***** Records shown

One subsystem of 1282.4634 (emmamglass/Bacterial_Pathogens_GENRE_Database), a genome-scale metabolic model of Staphylococcus epidermidis: 19 reactions and 23 genes.
The model file names no subsystems; reactions are grouped by the subsystem or pathway that their identifiers have in BiGG, VMH, KEGG or MetaCyc.

- Shikimate + ATP <=> 3-phosphoshikimate + ADP + H+ in the cytosol. ATP:shikimate 3-phosphotransferase (EC 2.7.1.71), encoded by sep:SE1224.
- Phosphoenolpyruvate + 3-phosphoshikimate => 5-O--1-Carboxyvinyl-3-phosphoshikimate + Phosphate in the cytosol. 3-Phosphoshikimate 1-Carboxyvinyltransferase (EC 2.5.1.19), encoded by ser:SERP1034 or emg:BBD33_02220.
- 5-O--1-Carboxyvinyl-3-phosphoshikimate => Phosphate + Chorismate in the cytosol. Chorismate Synthase (EC 4.2.3.5), encoded by ser:SERP1036.
- L-Glutamine + Chorismate => Anthranilate + Pyruvate + L-Glutamate + H+ in the cytosol. ANS (EC 4.1.3.27), encoded by ser:SERP0937 or ser:SERP0938.
- Anthranilate + PRPP => N-5-phosphoribosyl-anthranilate + PPi + H+ in the cytosol. ANPRT (EC 2.4.2.18), encoded by daa:AKL17_1428 or ser:SERP0939.
- N-5-phosphoribosyl-anthranilate <=> 1-(2-carboxyphenylamino)-1-deoxyribulose 5-phosphate in the cytosol. Pra Isomerase (EC 5.3.1.24), encoded by ser:SERP0941.
- 1-(2-carboxyphenylamino)-1-deoxyribulose 5-phosphate + H+ => H2O + CO2 + Indoleglycerol phosphate in the cytosol. 1-(2-Carboxyphenylamino)-1-deoxy-D-ribulose-5-phosphate (EC 4.1.1.48), encoded by ser:SERP0940.
- Indoleglycerol phosphate <=> indol + Glyceraldehyde3-phosphate in the cytosol. (1S,2R)-1-C-(Indol-3-Yl)Glycerol 3-Phosphate D-Glyceraldehyde-3-Phosphate-Lyase (EC 4.1.2.8, 4.2.1.20), encoded by ser:SERP0943 or ser:SERP0942.
- L-Serine + indol => L-Tryptophan + H2O in the cytosol. L-Serine hydro-lyase (adding indoleglycerol-phosphate) (EC 4.2.1.122, 4.2.1.20), encoded by ser:SERP0943 or ser:SERP0942.
- NH3 + Chorismate => H2O + Pyruvate + H+ + Anthranilate in the cytosol. Chorismate Pyruvate-Lyase (Amino-Accepting; Anthranilate-Forming) (EC 4.1.3.27), encoded by ser:SERP0937 or ser:SERP0938.
- Chorismate => Prephenate in the cytosol. Chorismate Mutase (EC 5.4.99.5), encoded by ser:SERP1207 or ser:SERP1297.
- Pretyrosine + Oxaloacetate <=> Prephenate + L-Aspartate in the cytosol. L-arogenate:2-oxoglutarate aminotransferase (EC 2.6.1.57, 2.6.1.78), encoded by mdv:C5Q96_00430.
- H+ + Prephenate => H2O + CO2 + Phenylpyruvate in the cytosol. Prephenate Dehydratase (EC 4.2.1.51, 4.2.1.91), encoded by ser:SERP1452 or anx:ACH33_05130 or ipo:Ilyop_1568.
- NAD + Prephenate => NADH + CO2 + p-hydroxyphenylpyruvate in the cytosol. Prephenate Dehydrogenase (EC 1.3.1.12), encoded by ser:SERP0936.
- H+ + Pretyrosine => H2O + CO2 + L-Phenylalanine in the cytosol. L-Arogenate hydro-lyase (decarboxylating) (EC 4.2.1.51, 4.2.1.91), encoded by ser:SERP1452 or anx:ACH33_05130 or ipo:Ilyop_1568.
- NADP + Shikimate <=> NADPH + H+ + 3-Dehydroshikimate in the cytosol. Shikimate 5-Dehydrogenase (EC 1.1.1.25, 1.1.1.282), encoded by puv:PUV_21100 or ser:SERP1163.
- 5-Dehydroquinate <=> 3-Dehydroshikimate + H2O in the cytosol. 3-DEHYDROQUINATE-DEHYDRATASE-RXN (EC 4.2.1.10), encoded by ser:SERP0481 or puv:PUV_21100.
- H2O + Phosphoenolpyruvate + D-Erythrose4-phosphate => Phosphate + DAHP in the cytosol. Dahpsyn-Rxn.N (EC 2.5.1.54, 4.1.2.15), encoded by ser:SERP1297.
- DAHP => Phosphate + 5-Dehydroquinate in the cytosol. 3-Dehydroquinate-Synthase-Rxn.D (EC 4.2.3.4), encoded by ser:SERP1035.

Genes: sep:SE1224, ser:SERP1034, emg:BBD33_02220, ser:SERP0943, ser:SERP0942, ser:SERP1036, ser:SERP0937, ser:SERP0938, ser:SERP0481, puv:PUV_21100, mdv:C5Q96_00430, ser:SERP1452, anx:ACH33_05130, ipo:Ilyop_1568, ser:SERP0940, ser:SERP0936, daa:AKL17_1428, ser:SERP0939, ser:SERP1163, ser:SERP1035, ser:SERP0941, ser:SERP1207, ser:SERP1297

Subsystem: Phenylalanine, tyrosine and tryptophan biosynthesis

**********

Above are the entries; repeat their lines exactly, from the first through the one that contains "- Phosphoenolpyruvate +".

One subsystem of 1282.4634 (emmamglass/Bacterial_Pathogens_GENRE_Database), a genome-scale metabolic model of Staphylococcus epidermidis: 19 reactions and 23 genes.
The model file names no subsystems; reactions are grouped by the subsystem or pathway that their identifiers have in BiGG, VMH, KEGG or MetaCyc.

- Shikimate + ATP <=> 3-phosphoshikimate + ADP + H+ in the cytosol. ATP:shikimate 3-phosphotransferase (EC 2.7.1.71), encoded by sep:SE1224.
- Phosphoenolpyruvate + 3-phosphoshikimate => 5-O--1-Carboxyvinyl-3-phosphoshikimate + Phosphate in the cytosol. 3-Phosphoshikimate 1-Carboxyvinyltransferase (EC 2.5.1.19), encoded by ser:SERP1034 or emg:BBD33_02220.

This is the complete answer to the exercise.